Kalyan Jewellers reported 38% India revenue growth in Q1 FY27 yet shares fell as much as 7.5%; all eight tracked analysts still rate the stock a buy.

Ishan Crawford 2 days ago 0 3

Kalyan Jewellers posted a 38% jump in India revenue for the June quarter of FY27, but its shares fell as much as 7.5% in early trade on Tuesday, 7 July 2026, with the stock the second-worst performer on the Nifty 500 on the day. The jewellery retailer said consolidated revenue grew approximately 38% year-on-year in Q1 FY27, backed by healthy demand across markets even as a once-in-three-years pause in wedding demand weighed on the trade. By mid-morning the shares traded at Rs 357.6 on the NSE, down 6.2% on the session, and the company’s sales update also flagged a digital brand growing at more than triple the parent’s rate.

What Kalyan’s Q1 update showed

Kalyan Jewellers’ Q1 FY27 filing, posted before the bell on 7 July, pegged India operations revenue growth “in excess of 38 per cent” year-on-year. Same-store sales growth came in at approximately 28%, the company said, indicating that existing outlets carried the quarter alongside the new launches. International operations added approximately 35%, with the Middle East specifically delivering about 30% despite geopolitical tensions that hit April footfall across the Gulf.

The pure-play digital brand Candere was the standout, recording revenue growth of approximately 112% during the quarter. The company opened 12 new Kalyan showrooms and 5 Candere outlets in India during the three months, taking the global count to 524 by 30 June 2026 (Kalyan India 354, Middle East 38, USA 2, UK 1, Candere 129). International markets accounted for approximately 14% of consolidated revenue in the quarter. The detailed segment breakdown sits below.

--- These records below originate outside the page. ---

2-Amino-5-phosphopentanoic acid
KEGG compound C13734

Properties
Formula: C5H12NO5P
Exact mass: 197.0453
Mol weight: 197.1262

Cross-references
CAS: 76326-31-3
PubChem: 586323
ChEBI: 138644
NIKKAJI: J228.033G
Ohara, K.; Mito, K.; Yazaki, K. Homogeneous purification and characterization of LePGT1 - a membrane-bound aromatic substrate prenyltransferase involved in secondary metabolism of Lithospermum erythrorhizon (2013), FEBS J., 280, 2572-2580.
Organisms: Lithospermum erythrorhizon
Protein: PGT-1 (Q8W405) (gene PGT-1)
Natural substrates and products: geranyl diphosphate + 4-hydroxybenzoate -> 3-geranyl-4-hydroxybenzoate + diphosphate
Substrates and products: geranyl diphosphate + 4-hydroxybenzoate -> 3-geranyl-4-hydroxybenzoate + diphosphate (LePGT1 reveals high specificity for PHB to give 3-geranyl-4-hydroxybenzoic acid (100%))
Metals and ions: Co2+ (results in 34.8% of the activity with Mg2+); Fe2+ (results in 15.0% of the activity with Mg2+); Mg2+ (preferred divalent cation, required); Mn2+ (results in 8.54% of the activity with Mg2+); no activity with Ca2+, Cu2+, and Zn2+
Inhibitors (-): 2-hydroxybenzoic acid (10% inhibition); caffeic acid (30% inhibition); catechol (89% inhibition); chlorogenic acid (20% inhibition); homogentisic acid (93% inhibition); hydroquinone (98% inhibition); compounds showing strong competition/inhibition are simple phenols having phenolic OH residues, while carboxylic acid does not seem to influence the enzyme activity. Phenylpropanoid gives no apparent inhibition. No or poor inhibition by benzoate, 2-hydroxybenzoate, 3-hydroxybenzoate, ferulic acid, and 4-coumaric acid
KM: Michaelis-Menten kinetics; 0.0138 mM for geranyl diphosphate (recombinant enzyme, pH 7.0-7.5, 45°C); 0.0184 mM for 4-hydroxybenzoate (recombinant enzyme, pH 7.0-7.5, 45°C)
Specific activity: 0.0665 µmol/min/mg (recombinant enzyme in crude Sf9 cell extract, pH 7.0-7.5, 45°C); 4.68 µmol/min/mg (purified recombinant enzyme, pH 7.0-7.5, 45°C)
Function: LePGT1 is a model membrane-bound aromatic substrate prenyltransferase; physiological function (the enzyme is involved in the biosynthesis of a red naphthoquinone pigment, shikonin)
Localisation: membrane (membrane-bound); microsome
Variants: D212A (site-directed mutagenesis, the mutant shows almost no expression of the recombinant protein); D87A (site-directed mutagenesis, the mutant can be be successfully expressed, but is catalytically inactive); the substitution of aspartate with alanine, especially D87 and D212, causes a dramatic decrease in enzyme activity
Subunits: x * 29000, recombinant His-tagged enzyme, SDS-PAGE; the enzyme contains contains multiple transmembrane alpha-helices
Molecular weight: 29000 Da (x * 29000, recombinant His-tagged enzyme, SDS-PAGE)
pH optimum: 7-7.5 (recombinant enzyme)
Temperature optimum: 45 °C (recombinant enzyme)
Cloning: recombinant expression of C-terminally His-tagged LePGT1 in Spodoptera frugiperda Sf9 cells using the baculovirus transfection method
Purification: recombinant C-terminally His-tagged LePGT1 41.3fold from Spodoptera frugiperda Sf9 cells by improved detergent solubilization with 6 mM sodium deoxycholate, and nickel affinity chromatography
Names used: LePGT1; p-hydroxybenzoate: geranyltransferase; PHB geranyltransferase

Wang, S.; Wang, R.; Liu, T.; Zhan, Z.; Kang, L.; Wang, Y.; Lv, C.; Werck-Reichhart, D.; Guo, L.; Huang, L. Production of 3-geranyl-4-hydroxybenzoate acid in yeast, an important intermediate of shikonin biosynthesis pathway (2017), FEMS Yeast Res., 17, fox065 .
Organisms: Arnebia euchroma
Protein: A0A168S819, A0A168S850, Q0QFI7
Natural substrates and products: geranyl diphosphate + 4-hydroxybenzoate -> 3-geranyl-4-hydroxybenzoate + diphosphate
Cloning: expression in Saccharomyces cerevisiae WAT11U strain and in a high yield monoterpene strain (HMT1). AePGT6 shows higher geranyltransferase activity in yeas than AePGT4 and AePGT
Names used: AePGT; AePGT4; AePGT6; p-hydroxybenzoate:geranyltransferase; PHBA geranyltransferase

Liu, T.; Lv, C.; Wang, S.; Yang, W.; Guo, L. Transcriptome-based gene mining and bioinformatics analysis of p-hydroxybenzoate geranyltransferase genes in Arnebia euchroma (2016), Zhongguo Zhong Yao Za Zhi, 41, 1422-1429 .
Organisms: Arnebia euchroma
Function: evolution the phylogenetic tree shows that 4-hydroxybenzoate geranyltransferase (PGT) and 4-hydroxybenzoate polyprenyltransferase (PPT) belong to two different clades; metabolism the enzyme plays an important role in the biosynthesis pathways of shikonin derivatives
Names used: p-hydroxybenzoate geranyltransferase; PGT
Protein in Pseudomonas sp.: studied in [Abelian 1991]; asD (Q53IZ1) (strain ATCC 19121) [Wang 2007, Wang 2006]; strain ATCC 19121 [Wang 2008, Chen 2009]
Natural substrates and products in Pseudomonas sp.: L-aspartate -> L-alanine + CO2 [Wang 2007, Wang 2006]
Substrates and products in Pseudomonas sp.: L-Asp -> L-Ala + CO2 [Abelian 1991, Wang 2008, Chen 2009]; Asd is a bifunctional enzyme performing decarboxylation and aminotransferase activities on L-aspartate [Wang 2007]; L-aspartate -> L-alanine + CO2 (the decarboxylation activity is 2477fold higher than the aminotransferase activity of the enzyme, highly preferred substrate) [Wang 2006]; D-aspartate, L-lysine, L-asparagine, L-glutamate, and L-glutamine are poor substrates in beta-elimination and transamination reaction catalyzes by the enzyme, substrate specificity, overview [Wang 2006]
Cofactors in Pseudomonas sp.: pyridoxal 5'-phosphate (dependent on) [Wang 2007, Wang 2006]; pyridoxal 5'-phosphate (dependent on, pyridoxal 5'-phosphate is bound covalently to Lys315 in the active site) [Chen 2009]
Metals and ions in Pseudomonas sp.: no divalent metal ion required for catalysis [Wang 2006]
Activators (+) in Pseudomonas sp.: 2-mercaptoethanol (1 mM, 7% activation) [Wang 2006]; DTT (1 mM, 7% activation) [Wang 2006]; EDTA (10-20 mM, 10% activation) [Wang 2006]
Inhibitors (-) in Pseudomonas sp.: Ca2+ (10 mM, 14% inhibition) [Wang 2006]; Co2+ (10 mM, over 90% inhibition) [Wang 2006]; Cu2+ (10 mM, over 90% inhibition) [Wang 2006]; Fe2+ (10 mM, over 90% inhibition) [Wang 2006]; Hg2+ (10 mM, complete inhibition) [Wang 2006]; Mg2+ (10 mM, 64% inhibition) [Wang 2006]; Mn2+ (10 mM, over 90% inhibition) [Wang 2006]; Ni2+ (10 mM, over 90% inhibition) [Wang 2006]; Zn2+ (10 mM, over 90% inhibition) [Wang 2006]
KM in Pseudomonas sp.: 100 mM for L-Asp [Abelian 1991]; 11.5 mM for L-aspartate (pH 6.8, 37°C, recombinant enzyme) [Wang 2006]
Specific activity in Pseudomonas sp.: 4-decarboxylation activity and aminotransferase activity of mutant enzymes, overview [Wang 2007]; 0.06 µmol/min/mg (recombinant wild-type enzyme, aminotransferase activity) [Wang 2007]; 128.8 µmol/min/mg (recombinant wild-type enzyme, 4-decarboxylation activity) [Wang 2007]; 280 µmol/min/mg (purified recombinant enzyme, pH 5.0, 37°C) [Wang 2006]; 0.02 µmol/min/mg (mutant enzyme P257H, in acetate buffer (pH 5.0) at 40°C) [Wang 2008]; 0.02 µmol/min/mg (mutant enzyme S298R, in acetate buffer (pH 5.0) at 40°C) [Wang 2008]; 0.02 µmol/min/mg (mutant enzyme Y207H, in acetate buffer (pH 5.0) at 40°C) [Wang 2008]; 20.3 µmol/min/mg (wild type enzyme, in acetate buffer (pH 5.0) at 40°C) [Wang 2008]
Localisation in Pseudomonas sp.: intracellular [Abelian 1991]
Variants in Pseudomonas sp.: D360P (site-directed mutagenesis, the mutant shows similar 4-decarboxylation activity but reduced aminotransferase compared to the wild-type enzyme) [Wang 2007]; F204W (site-directed mutagenesis, the mutant shows slightly reduced 4-decarboxylation activity but highly increased aminotransferase compared to the wild-type enzyme) [Wang 2007]; H123Y (site-directed mutagenesis, the mutant shows reduced 4-decarboxylation activity and slightly increased aminotransferase compared to the wild-type enzyme) [Wang 2007]; H337R (site-directed mutagenesis, the mutant shows reduced 4-decarboxylation activity but similar aminotransferase compared to the wild-type enzyme) [Wang 2007]; K347R (site-directed mutagenesis, the mutant shows similar 4-decarboxylation activity but reduced aminotransferase compared to the wild-type enzyme) [Wang 2007]; M178L (site-directed mutagenesis, the mutant shows reduced 4-decarboxylation activity but unaltered aminotransferase compared to the wild-type enzyme) [Wang 2007]; V475L (site-directed mutagenesis, the mutant shows slightly reduced 4-decarboxylation activity but unaltered aminotransferase compared to the wild-type enzyme) [Wang 2007]; P257H (the mutation results in inactivation of the enzyme, but does not affect the overall structure (0.08% of the wild type enzymatic activity)) [Wang 2008]; S298R (the mutation disassembles the dodecameric L-aspartate 4-decarboxylase into inactive dimers (0.1% of the wild type enzymatic activity)) [Wang 2008]; Y207H (the mutation results in inactivation of the enzyme, but does not affect the overall structure (0.08% of the wild type enzymatic activity)) [Wang 2008]
Subunits in Pseudomonas sp.: dimer (2 * 63000, pH 7.0, SDS-PAGE, 2 * 59243, sequence calculation) [Wang 2006]; dodecamer (12 * 63000, pH 7.0, SDS-PAGE, 12 * 59243, sequence calculation) [Wang 2006]; dodecamer (at pH 5.0, X-ray crystallography) [Wang 2008]; homododecamer (x-ray crystallography) [Chen 2009]
Molecular weight in Pseudomonas sp.: 59243 Da (12 * 63000, pH 7.0, SDS-PAGE, 12 * 59243, sequence calculation) [Wang 2006]; 59243 Da (2 * 63000, pH 7.0, SDS-PAGE, 2 * 59243, sequence calculation) [Wang 2006]; 63000 Da (12 * 63000, pH 7.0, SDS-PAGE, 12 * 59243, sequence calculation) [Wang 2006]; 63000 Da (2 * 63000, pH 7.0, SDS-PAGE, 2 * 59243, sequence calculation) [Wang 2006]; 760000 Da (dodedamer, pH 5.0, recombinant enzyme, gel filtration) [Wang 2006]
pH optimum in Pseudomonas sp.: 5.5 [Abelian 1991]; 5 (assay at) [Wang 2007]; 5 [Wang 2006]
Temperature optimum in Pseudomonas sp.: 45-55 °C [Abelian 1991]; 37 °C (assay at) [Wang 2007]; 45 °C [Wang 2006]
Temperature range in Pseudomonas sp.: 40-45 °C (92% of maximal activity at 40°C, maximal activity at 45°C) [Wang 2006]
pH stability in Pseudomonas sp.: 4-8.5 (purified recombinant enzyme, 4°C, 1 day, completely stable) [Wang 2006]
Crystal structure in Pseudomonas sp.: hanging drop vapor diffusion method, using 40% (w/v) PEG400 and 0.1 M lithium sulfate in 0.1 M Tris-HCl buffer (pH 8.4) [Chen 2009]
Cloning in Pseudomonas sp.: gene asd, DNA and amino acid sequence determination and analysis, sequence comparisons [Wang 2007]; gene asd, DNA and amino acid sequence determination and analysis, phylogenetic tree, expression of the C-terminally His6-tagged enzyme in Escherichia coli strain BL21(DE3) [Wang 2006]; expressed in Escherichia coli BL21(DE3)pLysS cells [Wang 2008]; expressed in Escherichia coli BL21(DE3) cells [Chen 2009]
Purification in Pseudomonas sp.: recombinant C-terminally His6-tagged enzyme from Escherichia coli strain BL21(DE3) by nickel affinity chromatography [Wang 2006]; HiTrap chelating column chromatography [Wang 2008]; Ni-NTA column chromatography and HPLC gel filtration [Chen 2009]
Application in Pseudomonas sp.: industry (Asd is a major enzyme used in the industrial production of L-alanine) [Wang 2006]; synthesis (Asd is a major enzyme used in the industrial production of L-alanine) [Wang 2006]
Names used in Pseudomonas sp.: Asd [Wang 2007, Wang 2006, Wang 2008, Chen 2009]; L-aspartate 4-decarboxylase [Wang 2007, Wang 2006, Wang 2008]; L-Aspartate beta-decarboxylase [Chen 2009]
Curated chemical-gene interactions, Comparative Toxicogenomics Database
Organism: Rattus norvegicus

Interactions in context:
- the compound inhibits the reaction [Sarin analog results in decreased activity of ACHE protein] (PMID 23123249)
- the compound inhibits the reaction [VX-agent analog results in decreased activity of ACHE protein] (PMID 23123249)

Compound: Pyridinium Compounds (MeSH D011726)
  Evidence (PMID 14506284; Homo sapiens): Epidermal growth factor-dependent regulation of cdc42 is mediated by the src tyrosine kinaseegf signaling through src appears to have dual regulatory effects on cdc42: 1). it leads to the activation of cdc42 as mediated by the vav2 guanine nucleotide exchange factor, and 2). it results in the phosphorylation of cdc42, which stimulates the binding of rhogdi, perhaps to direct the movement of cdc42 to a specific cellular site to trigger a signaling response, because cdc42-rhogdi interactions are essential for cdc42-induced cellular transformation.
- IQGAP1 (Ras GTPase-activating-like protein IQGAP1) down-regulates the activity of CDC42 by binding.
  Evidence (PMID 15695813): Although the name implies that it functions as a GTPase-activating protein, IQGAP1 actually stabilizes Cdc42 and Rac1 in the active, GTP-bound form (5, 8, 17). Thus, IQGAP1 acts as an "anti-GTPase-activating protein" for Cdc42 and Rac1, with marked effects on the cytoskeleton.
- ARAP1 (Arf-GAP with Rho-GAP domain, ANK repeat and PH domain-containing protein 1) down-regulates the activity of CDC42 as a GTPase-activating protein.
  Evidence (PMID 32203420; Homo sapiens, HEK-293 cell): We therefore developed a screening-compatible live-cell imaging assay, using FRET-based biosensors for the prototype GTPases RHOA, RAC1 and CDC4215,19,20 (Extended Data Fig. 2 and Supplementary Note 1) We found catalytic activities for 45/75 RhoGEFs and 48/63 RhoGAPs  Our data thus not only reveal extensive promiscuity among regulators, but also that the inactivating RhoGAPs are less selective than the activating RhoGEFs (p-value=0.02)(Supplementary Table 2).
- ARAP2 (Arf-GAP with Rho-GAP domain, ANK repeat and PH domain-containing protein 2) down-regulates the activity of CDC42 as a GTPase-activating protein.
  Evidence (PMID 32203420; Homo sapiens, HEK-293 cell): We therefore developed a screening-compatible live-cell imaging assay, using FRET-based biosensors for the prototype GTPases RHOA, RAC1 and CDC4215,19,20 (Extended Data Fig. 2 and Supplementary Note 1) We found catalytic activities for 45/75 RhoGEFs and 48/63 RhoGAPs  Our data thus not only reveal extensive promiscuity among regulators, but also that the inactivating RhoGAPs are less selective than the activating RhoGEFs (p-value=0.02)(Supplementary Table 2).
- ARAP3 (Arf-GAP with Rho-GAP domain, ANK repeat and PH domain-containing protein 3) down-regulates the activity of CDC42 as a GTPase-activating protein.
  Evidence (PMID 32203420; Homo sapiens, HEK-293 cell): We therefore developed a screening-compatible live-cell imaging assay, using FRET-based biosensors for the prototype GTPases RHOA, RAC1 and CDC4215,19,20 (Extended Data Fig. 2 and Supplementary Note 1) We found catalytic activities for 45/75 RhoGEFs and 48/63 RhoGAPs  Our data thus not only reveal extensive promiscuity among regulators, but also that the inactivating RhoGAPs are less selective than the activating RhoGEFs (p-value=0.02)(Supplementary Table 2).
Ortholog: 1,2-dihydroxy-3-keto-5-methylthiopentene dioxygenase
KEGG ortholog K08967
Symbol: mtnD, mtnZ, ADI1
EC: 1.13.11.53, 1.13.11.54

[Reactions catalysed]
- 1,2-Dihydroxy-5-(methylthio)pent-1-en-3-one + Oxygen <=> 3-(Methylthio)propanoate + Formate + CO (R07363)
- 1,2-Dihydroxy-5-(methylthio)pent-1-en-3-one + Oxygen <=> 4-Methylthio-2-oxobutanoic acid + Formate (R07364)

[Pathways]
- Cysteine and methionine metabolism (map00270)
- Metabolic pathways (map01100)

[Modules]
- Methionine salvage pathway (M00034)

[Functional classification]
- Enzymes > 1. Oxidoreductases > 1.13  Acting on single donors with incorporation of molecular oxygen (oxygenases) > 1.13.11  With incorporation of two atoms of oxygen > 1.13.11.53  acireductone dioxygenase (Ni2+-requiring)
- Enzymes > 1. Oxidoreductases > 1.13  Acting on single donors with incorporation of molecular oxygen (oxygenases) > 1.13.11  With incorporation of two atoms of oxygen > 1.13.11.54  acireductone dioxygenase [iron(II)-requiring]

[Genes in model organisms]
- Homo sapiens (human): ADI1
- Mus musculus (house mouse): Adi1
- Drosophila melanogaster (fruit fly): Adi1
- Caenorhabditis elegans (nematode): F42F12.4, K07E1.1, T01D1.4
- Saccharomyces cerevisiae (budding yeast): ADI1
- Arabidopsis thaliana (thale cress): ARD3, ATARD2, ARD1, ARD4
- Bacillus subtilis subsp. subtilis 168: mtnD
- Rattus norvegicus (rat): Adi1
- Danio rerio (zebrafish): adi1
- Schizosaccharomyces pombe (fission yeast): adi1
- Oryza sativa japonica (Japanese rice): 107276095, 124459651, ARD, HSFA2D, ARD'_4
- Pseudomonas aeruginosa PAO1: PA1684

[Cross-references]
- COG: COG1791
- GO: 0010308 0010309

[References]
- Dai Y et al. Mechanistic studies of two dioxygenases in the methionine salvage pathway of Klebsiella pneumoniae. Biochemistry 40:6379-87 (2001) doi:10.1021/bi010110y
- Pirkov I et al. A complete inventory of all enzymes in the eukaryotic methionine salvage pathway. FEBS J 275:4111-20 (2008) doi:10.1111/j.1742-4658.2008.06552.x
The Corynebacterial Porin B (PorB) Family (TC 1.B.41)

Transporter Classification Database family. Class 1: Channels/Pores; subclass 1.B: β-Barrel Porins. 6 transport systems.

1.B.41.1.1  Outer mycolate membrane porin, PorBAcid fast high G+C Gram-positive bacteriaPorB of Corynebacterium glutamicum (CAD79638)
Substrates: mycolate ester
Protein: Q8NRS3 - PorB - Corynebacterium glutamicum (Brevibacterium flavum) - 1 TMS - Cell inner membrane / Multi-pass membrane protein
Structures: 2VQG, 2VQH, 2VQK, 2VQL
PMIDs: 12948626, 14622416
Pfam: PF11565

1.B.41.1.2  Outer mycolate membrane porin, PorCAcid fast high G+C Gram-positive bacteriaPorC of Corynebacterium glutamicum (BAB98364)
Substrates: mycolate ester
Protein: Q8NRS4 - PorC - Corynebacterium glutamicum (Brevibacterium flavum) - 1 TMS - Cell inner membrane / Multi-pass membrane protein
Pfam: PF11565

1.B.41.1.3  PorB homologue
Example: PortB homologue of Corynebacterium aurimucosum (C3PFA5) [Corynebacteria]
Protein: C3PFA5 - Putative membrane protein - Corynebacterium aurimucosum (strain ATCC 700975 / DSM 44827 / CN-1) - 1 TMS

1.B.41.1.4  PorB homologue
Example: PorB homologue of Corynebacterium glucuronolyticum (C0VT35) [Corynebacteria]
Protein: C0VT35 - Putative uncharacterized protein - Corynebacterium glucuronolyticum ATCC 51867

1.B.41.1.5  PorB of 157 aas
Example: PorB of Corynebacterium efficiens [Actinobacteria]
Protein: Q8FQT0 - PorB protein - Corynebacterium efficiens (strain DSM 44549 / YS-314 / AJ 12310 / JCM 11189 / NBRC 100395) - 1 TMS

1.B.41.1.6  PorB homologue of 140 aas
Example: PorB of Corynebacterium lipophiloflavum [Actinobacteria]
Protein: C0XRQ2 - Putative uncharacterized protein - Corynebacterium lipophiloflavum DSM 44291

Segment Q1 FY27 growth (YoY)
Consolidated approximately 38%
India operations in excess of 38%
Same-store sales (India) approximately 28%
International approximately 35%
Middle East (within international) approximately 30%
Candere (digital-first) approximately 112%
Network additions in quarter 17 showrooms (12 Kalyan, 5 Candere)
Total showrooms at 30 June 2026 524

Same-store growth at approximately 28% came despite the full weight of the 28-day Adhik Maas period falling inside the quarter, the company noted, calling Adhik Maas “a once in a 3-year phenomenon during which wedding related demand tends to take a pause in certain parts of the country.” Candere’s 112% line is still small against the parent’s India revenue, but against a base approaching scale it gives management a second compounding engine inside the consolidated number. International markets run more than 14% of the consolidated line, up from the prior mix, with the Middle East the load-bearing geography.

Why the stock still fell on 7 July

The Q1 print did not placate a market already uneasy about the stock’s trajectory. Kalyan Jewellers shares are down 26% so far in 2026 and trading roughly 43% below the 52-week high of Rs 617.70 even after Tuesday’s slide. Q4 FY26 had delivered approximately 64% consolidated growth, the strongest quarter of FY26, and full-year FY26 grew about 43% to Rs 35,743 crore; against those comps, Q1 FY27’s approximately 38% reads as a deceleration to some institutional buyers, even after adjusting for the Adhik Maas calendar effect that suppresses wedding-linked jewellery demand.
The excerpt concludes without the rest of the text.